天国について

キリスト教

一般に「善き死者の赴く処」とされる天国の概念は、ギリシャ神話のオリンポスや北欧神話のアースガルズとユダヤ・キリスト教の天(=神の居場所)、イエスの説いた神の国などが民衆レベルで混ざり合って成立しており、純粋なキリスト教の教えとは言えない。キリスト教の教理では、最後の審判以前の死者がどこでどのような状態にあるのかについて、各教派間の統一見解を得るに至っていない。ダンテの『神曲』では、地球を中心として同心円上に各遊星の取り巻くプトレマイオスの天動説宇宙を天国界とし、恒星天、原動天のさらに上にある至高天を構想していた。

イスラム教

信教を貫いた者だけが死後に永生を得る所とされる。キリスト教と異なり、イスラム教の聖典『クルアーン(コーラン)』ではイスラムにおける天国の様子が具体的に綴られている。イスラムでは男性は天国で72人の処女とセックスを楽しむことができる。彼女たちは何回セックスを行っても処女膜が再生するため、永遠の処女とされる。また決して悪酔いすることのない酒や果物、肉などを好きなだけ楽しむことができるとされている。そのためこのような天国での物質的快楽の描写がジハードを推し進める原動力となっているという指摘もある。実際に過激派組織が自爆テロの人員を募集する際にこのような天国の描写を用いている場合が少なくないとされ、問題となっている。反イスラーム主義者からはこの事を厳しく批判されており、『イスラム教の天国は単なる売春宿である』という主張もなされてきた。またムハンマド風刺漫画掲載問題でもイスラームを侮辱するためにこの事がネタとして取り上げられている。しかし、コーランの理性的、近代的解釈を推し進める学者を中心として、これらの描写は比喩的なものと解釈する学者もいる。また、処女とは間違いで、実際は白きものであるという説もある。

仏教

仏教の世界観はヒンドゥー教と起源を同じくしており、デーヴァローカに対応するのは天部(神々)や天人が住む天(天道・天界)である。六道最上位、つまり人の住む第2位の人道の1つ上に位置する。しかし仏教では、神々すら輪廻転生に囚われた衆生の一部にすぎない。それら全体に対し、輪廻転生を超越した高位の存在として仏陀が、仏陀の世界として浄土が存在する。この対立構造においては、天国に相当するのは浄土(浄土宗では阿弥陀仏の浄土である極楽)である。

地獄について

キリスト教

神の言葉に背いた者や、罪を悔い改めない者が永遠の責め苦を受けるとされる世界。最後の審判において人間は、地獄へ向かう不信者と、天国に行く信者に別けられるという。

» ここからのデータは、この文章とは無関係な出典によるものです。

iMG746.kb.fix (nidhi112000/iMG746): Alternate Carbon Metabolism
Organism: an organism or community that the file does not name
5 reactions and 6 genes.
The model file names no subsystems; reactions are grouped by the subsystem or pathway that their identifiers have in BiGG, VMH, KEGG or MetaCyc.

1. Glycerone phosphate phosphohydrolase (alkaline optimum) (rxn00743_c0), EC 3.1.3.2, 3.1.3.1
   Glycerone-phosphate + H2O -> Glycerone + Phosphate  (cytosol)
   Genes: MBAR_RS06590

2. ATP:D-fructose 6-phosphotransferase (rxn00547_c0), EC 2.7.1.1, 2.7.1.4
   ATP + D-Fructose -> ADP + D-fructose-6-phosphate + H+  (cytosol)
   Genes: MBAR_RS15070

3. D-mannose-6-phosphate aldose-ketose-isomerase (rxn00559_c0), EC 5.3.1.8
   D-mannose-6-phosphate <-> D-fructose-6-phosphate  (cytosol)
   Genes: MBAR_RS16635

4. ribokinase (rxn30058_c0), EC 2.7.1.15
   ATP + D-Ribose -> ADP + H+ + alpha-D-Ribose 5-phosphate  (cytosol)
   Genes: MBAR_RS15410

5. glucan 1,4-alpha-glucosidase, vacuole (rxn13297_c0)
   Glycogen + H2O -> D-Glucose  (cytosol)
   Genes: MBAR_RS02920 and MBAR_RS10165

Genes: MBAR_RS06590, MBAR_RS15070, MBAR_RS15410, MBAR_RS02920, MBAR_RS10165, MBAR_RS16635
Quinolinate synthase | Dihydroxyacetone phosphate + Iminoaspartate -> 2 H2O + Phosphate + Quinolinate | cytosol | 2.5.1.72 | nadA [WP_005980906_1] | -
Nicotinate-nucleotide diphosphorylase (carboxylating) | 2 H+ + 5-Phospho-alpha-D-ribose 1-diphosphate + Quinolinate -> CO2 + Nicotinate D-ribonucleotide + Diphosphate | cytosol | 2.4.2.19 | nadC [WP_005980910_1] | -
Biotin synthase | S-Adenosyl-L-methionine + Dethiobiotin + Sulfur -> Biotin + 5'-Deoxyadenosine + H+ + L-Methionine | cytosol | 2.8.1.6 | bioB [WP_005976665_1] | -
3,4-Dihydroxy-2-butanone-4-phosphate synthase | D-Ribulose 5-phosphate -> 3,4-dihydroxy-2-butanone 4-phosphate + Formate + H+ | cytosol | 4.1.99.12 | C4N20_RS08645 [WP_005979077_1] | -
Riboflavin synthase | 4-(1-D-Ribitylamino)-5-aminouracil + 3,4-dihydroxy-2-butanone 4-phosphate -> 6,7-Dimethyl-8-(1-D-ribityl)lumazine + 2 H2O + Phosphate | cytosol | 2.5.1.78 | ribH [WP_005979071_1] or (ribH [WP_005979071_1] and WP_005979075.1) | -
Riboflavin synthase | 2 6,7-Dimethyl-8-(1-D-ribityl)lumazine -> 4-(1-D-Ribitylamino)-5-aminouracil + Riboflavin | cytosol | 2.5.1.9 | ribH [WP_005979071_1] or (ribH [WP_005979071_1] and WP_005979075.1) | -
Riboflavin kinase | ATP + Riboflavin -> ADP + FMN + H+ | cytosol | 2.7.1.26 | C4N20_RS13210 [WP_005977909_1] | -
FMN adenylyltransferase | ATP + FMN + H+ -> Flavin adenine dinucleotide oxidized + Diphosphate | cytosol | 2.7.7.2 | C4N20_RS13210 [WP_005977909_1] | -
FMN reductase | FMN + H+ + Nicotinamide adenine dinucleotide - reduced -> Reduced FMN + Nicotinamide adenine dinucleotide | cytosol | 1.5.1.42 | C4N20_RS16150 [WP_005980220_1] | -
Erythrose 4-phosphate dehydrogenase | D-Erythrose 4-phosphate + H2O + Nicotinamide adenine dinucleotide <-> 4-Phospho-D-erythronate + 2 H+ + Nicotinamide adenine dinucleotide - reduced | cytosol | 1.2.1.72 | - | -
Erythronate 4-phosphate (4per) dehydrogenase | 4-Phospho-D-erythronate + Nicotinamide adenine dinucleotide <-> H+ + Nicotinamide adenine dinucleotide - reduced + 2-Oxo-3-hydroxy-4-phosphobutanoate | cytosol | 1.1.1.290 | - | -
GDP diphosphokinase | ATP + GDP -> AMP + H+ + Guanosine 3',5'-bis(diphosphate) | cytosol | 2.7.6.5 | C4N20_RS16325 [WP_005982245_1] | -
Guanosine-3',5'-bis(diphosphate) 3'-diphosphatase | H2O + Guanosine 3',5'-bis(diphosphate) -> GDP + Diphosphate | cytosol | 3.1.7.2 | mazG [WP_005978584_1] | -
Glutathione oxidoreductase | Oxidized glutathione + H+ + Nicotinamide adenine dinucleotide phosphate - reduced <-> 2 Reduced glutathione + Nicotinamide adenine dinucleotide phosphate | cytosol | 1.8.1.7 | C4N20_RS13270 [WP_005977863_1] | -
Glutathione hydralase (periplasmic) | Reduced glutathione + H2O -> Cys-Gly + L-Glutamate | periplasm | 3.4.19, 3.4.19.13 | ggt [WP_005978198_1] or ggt [WP_005978201_1] | -
GTP cyclohydrolase I | GTP + H2O -> 2-Amino-4-hydroxy-6-(erythro-1,2,3-trihydroxypropyl)dihydropteridine triphosphate + Formate + H+ | cytosol | 3.5.4.16 | folE [WP_005979422_1] | -
Dihydroneopterin triphosphate pyrophosphatase | 2-Amino-4-hydroxy-6-(erythro-1,2,3-trihydroxypropyl)dihydropteridine triphosphate + H2O -> Dihydroneopterin monophosphate + H+ + Diphosphate | cytosol | 3.6.1.67 | recQ [WP_008695933_1] | -
Dihydroneopterin monophosphate dephosphorylase | Dihydroneopterin monophosphate + H2O -> Dihydroneopterin + Phosphate | cytosol | 3.6.1.- | recQ [WP_008695933_1] | -
GTP cyclohydrolase II (25drapp) | GTP + 3 H2O -> 2,5-Diamino-6-(ribosylamino)-4-(3H)-pyrimidinone 5'-phosphate + Formate + 2 H+ + Diphosphate | cytosol | 3.5.4.25 | C4N20_RS08645 [WP_005979077_1] | -
Diaminohydroxyphosphoribosylaminopryrimidine deaminase (25drapp) | 2,5-Diamino-6-(ribosylamino)-4-(3H)-pyrimidinone 5'-phosphate + H+ + H2O -> 5-Amino-6-(5'-phosphoribosylamino)uracil + Ammonium | cytosol | 3.5.4.26 | - | -
5-amino-6-(5-phosphoribosylamino)uracil reductase | 5-Amino-6-(5'-phosphoribosylamino)uracil + H+ + Nicotinamide adenine dinucleotide phosphate - reduced -> 5-Amino-6-(5'-phosphoribitylamino)uracil + Nicotinamide adenine dinucleotide phosphate | cytosol | 1.1.1.193 | ribD [WP_005979073_1] | -
Pyrimidine phosphatase | 5-Amino-6-(5'-phosphoribitylamino)uracil + H2O -> 4-(1-D-Ribitylamino)-5-aminouracil + Phosphate | cytosol | 3.1.3.- | - | -
GTP diphosphokinase | ATP + GTP -> AMP + Guanosine 3'-diphosphate 5'-triphosphate + H+ | cytosol | 2.7.6.5 | C4N20_RS13480 [WP_005977753_1] or C4N20_RS16325 [WP_005982245_1] | -
Guanosine 3'-diphosphate 5'-triphosphate 3'-diphosphatase | Guanosine 3'-diphosphate 5'-triphosphate + H2O -> GTP + Diphosphate | cytosol | 3.1.7.2 | mazG [WP_005978584_1] | -
AGORA2 Helicobacter pylori Hp A 4: Folate metabolism
Organism: Helicobacter pylori Hp A 4
25 reactions and 21 genes.
Reactions are grouped by the subsystem they have in other AGORA2 strains.

reaction | equation | compartment | EC | gene rule | PMID
4-amino-4-deoxychorismate synthase | chorismate + L-glutamine => 4-amino-4-deoxychorismate + L-glutamate | cytoplasm | 2.6.1.85 | 992032.3.1384_21.peg or 992032.3.393_22.peg | -
4-aminobenzoate synthase | 4-amino-4-deoxychorismate => 4-Aminobenzoate + H+ + Pyruvate | cytoplasm | 4.1.3.38 | 992032.3.393_22.peg | -
dihydropteroate synthase | 2-Amino-4-hydroxy-6-hydroxymethyl-7,8-dihydropteridine + 4-Aminobenzoate => Dihydropteroate + H2O | cytoplasm | 2.5.1.15 | DV56_RS08815 or WP_000636089.1 or WP_000570871.1 | -
dihydrofolate synthase | ATP + Dihydropteroate + L-glutamate => ADP + 7,8-Dihydrofolate + H+ + phosphate | cytoplasm | 6.3.2.12 | 992032.3.37_11_19.peg | -
dihydrofolate reductase | 7,8-Dihydrofolate + NADP+ <=> Folate + NADPH | cytoplasm | 1.5.1.3 | DV56_RS08815 | -
Dihydrofolate Reductase | 7,8-Dihydrofolate + H+ + NADPH <=> NADP+ + 5,6,7,8-Tetrahydrofolate | cytoplasm | 1.5.1.3 | 992032.3.1326_13.peg | -
5-Formyltetrahydrofolate:L-glutamate N-formiminotransferase | 5-formyltetrahydrofolate(2-) + L-glutamate <=> H+ + N-Formyl-L-glutamate + 5,6,7,8-Tetrahydrofolate | cytoplasm | - | DV56_RS08325 or WP_001223432.1 | -
TetrahydrofolateL-glutamate gamma-ligase (ADP-forming) | ATP + L-glutamate + 5,6,7,8-Tetrahydrofolate => ADP + H+ + phosphate + Tetrahydrofolyl-[Glu](2) | cytoplasm | 6.3.2.17 | 992032.3.37_11_19.peg | -
Glutamate formiminotransferase (EC 2.1.2.5) @ Glutamate formyltransferase | 5-Formiminotetrahydrofolate + L-glutamate <=> N-Formimidoyl-L-glutamate + H+ + 5,6,7,8-Tetrahydrofolate | cytoplasm | 2.1.2.5 | DV56_RS08325 or WP_001223432.1 | -
dihydropteroate synthase | 2-Amino-4-hydroxy-6-hydroxymethyl-7,8-dihydropteridine diphosphate + 4-Aminobenzoate => Dihydropteroate + Diphosphate | cytoplasm | 2.5.1.15 | 992032.3.1326_13.peg | -
Folylpolyglutamate Synthetase (10Fthf) | 10-Formyltetrahydrofolate + ATP + 4 L-glutamate => 10-formyltetrahydrofolate-[Glu](5) + ADP + 3 H2O + H+ + phosphate | cytoplasm | 6.3.2.17 | (WP_000797919.1 or DV56_RS02720) and DV56_RS02720 | -
Meso-diaminopimelate D-dehydrogenase | meso-2,6-Diaminoheptanedioate + H2O + NADP+ <=> H+ + L-2-Amino-6-oxopimelate + NADPH + Ammonium | cytoplasm | 1.4.1.16 | 992032.3.390.peg | -
Dihydroneopterin triphosphate pyrophosphatase | 7,8-dihydroneopterin 3-triphosphate(4-) + H2O => Dihydroneopterin monophosphate + H+ + Diphosphate | cytoplasm | 3.6.1.- | - | -
Dihydroneopterin monophosphate dephosphorylase | Dihydroneopterin monophosphate + H2O => Dihydroneopterin + phosphate | cytoplasm | 3.6.1.- | - | -
dihydroneopterin aldolase | Dihydroneopterin => 2-Amino-4-hydroxy-6-hydroxymethyl-7,8-dihydropteridine + glycolaldehyde | cytoplasm | 4.1.2.25 | 992032.3.1005_7.peg or 992032.3.1573_7.peg | -
2-amino-4-hydroxy-6-hydroxymethyldihydropteridine diphosphokinase | 2-Amino-4-hydroxy-6-hydroxymethyl-7,8-dihydropteridine + ATP => 2-Amino-4-hydroxy-6-hydroxymethyl-7,8-dihydropteridine diphosphate + AMP + H+ | cytoplasm | 2.7.6.3 | 992032.3.511.peg | -
5-Formethyltetrahydrofolate Cyclo-Ligase | 5-formyltetrahydrofolate(2-) + ATP => ADP + 5,10-Methenyltetrahydrofolate + phosphate | cytoplasm | 6.3.3.2 | WP_000816619.1 or DV56_RS07045 | -
Methenyltetrahydrofolate Cyclohydrolase | H2O + 5,10-Methenyltetrahydrofolate <=> 10-Formyltetrahydrofolate + H+ | cytoplasm | 3.5.4.9 | DV56_RS06140 and DV56_RS06140 | -
formyltetrahydrofolate deformylase | 10-Formyltetrahydrofolate + H2O => Formate + H+ + 5,6,7,8-Tetrahydrofolate | cytoplasm | 3.5.1.10 | DV56_RS10420 or WP_000889106.1 | -
Methylenetetrahydrofolate Dehydrogenase (NADP) | 5,10-Methylenetetrahydrofolate + NADP+ <=> 5,10-Methenyltetrahydrofolate + NADPH | cytoplasm | 1.5.1.5 | DV56_RS06140 and DV56_RS06140 | -
GTP 7, 8-8, 9-Dihydrolase | GTP + H2O => Formamidopyrimidine nucleoside triphosphate | cytoplasm | 3.5.4.16 | DV56_RS07865 | -
Formamidopyrimidine Nucleoside Triphosphate 7, 8-8, 9-Dihydrolase | Formamidopyrimidine nucleoside triphosphate + H2O => 2,5-Diaminopyrimidine nucleoside triphosphate + Formate + H+ | cytoplasm | 3.5.4.16 | DV56_RS07865 | -
GTP 7, 8-8, 9-Dihydrolase | 2,5-Diaminopyrimidine nucleoside triphosphate => 2,5-Diamino-6-(5-triphosphoryl-3,4-trihydroxy-2-oxopentyl)- amino-4-oxopyrimidine | cytoplasm | 3.5.4.16 | DV56_RS07865 | -
2-Amino-4-Hydroxy-6- (Erythro-1, 2, 3-Trihydroxypropyl) Dihydropteridine Triphosphate 7, 8-8, 9-Dihydrolase | 7,8-dihydroneopterin 3-triphosphate(4-) + H2O => 2,5-Diamino-6-(5-triphosphoryl-3,4-trihydroxy-2-oxopentyl)- amino-4-oxopyrimidine | cytoplasm | 3.5.4.16 | DV56_RS07865 | -
5-Methyltetrahydrofolate:NAD+ Oxidoreductase / Ec:1.5.1.20 | 5-Methyltetrahydrofolate + NAD+ <=> 2 H+ + 5,10-Methylenetetrahydrofolate + NADH | cytoplasm | 1.5.1.20 | - | -

Genes: DV56_RS08325, WP_001223432.1, 992032.3.393_22.peg, 992032.3.1384_21.peg, 992032.3.390.peg, DV56_RS08815, 992032.3.1326_13.peg, 992032.3.37_11_19.peg, 992032.3.1005_7.peg, 992032.3.1573_7.peg, WP_000636089.1, WP_000570871.1, WP_000797919.1, DV56_RS02720, WP_000816619.1, DV56_RS07045, DV56_RS10420, WP_000889106.1, 992032.3.511.peg, DV56_RS06140, DV56_RS07865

キリスト教の教派のうちカトリック教会では、他に煉獄や辺獄があるとされる。

イスラム教

世界の終末に際しての審判において、不信心者や悪事を成した者が灼熱の責め苦を受けるとされる世界。

仏教

六道の最下層。閻魔の審判に基づいて様々な責め苦を受けるとされる世界。対比されるべきは、本来なら六道の最上層・天界のはずだが、実際には、成仏した者が行く六道のいずれでもない浄土(浄土は数多くあり、極楽はその一つ)と対比させられることが多い。

関連項目

リンク集

おすすめ!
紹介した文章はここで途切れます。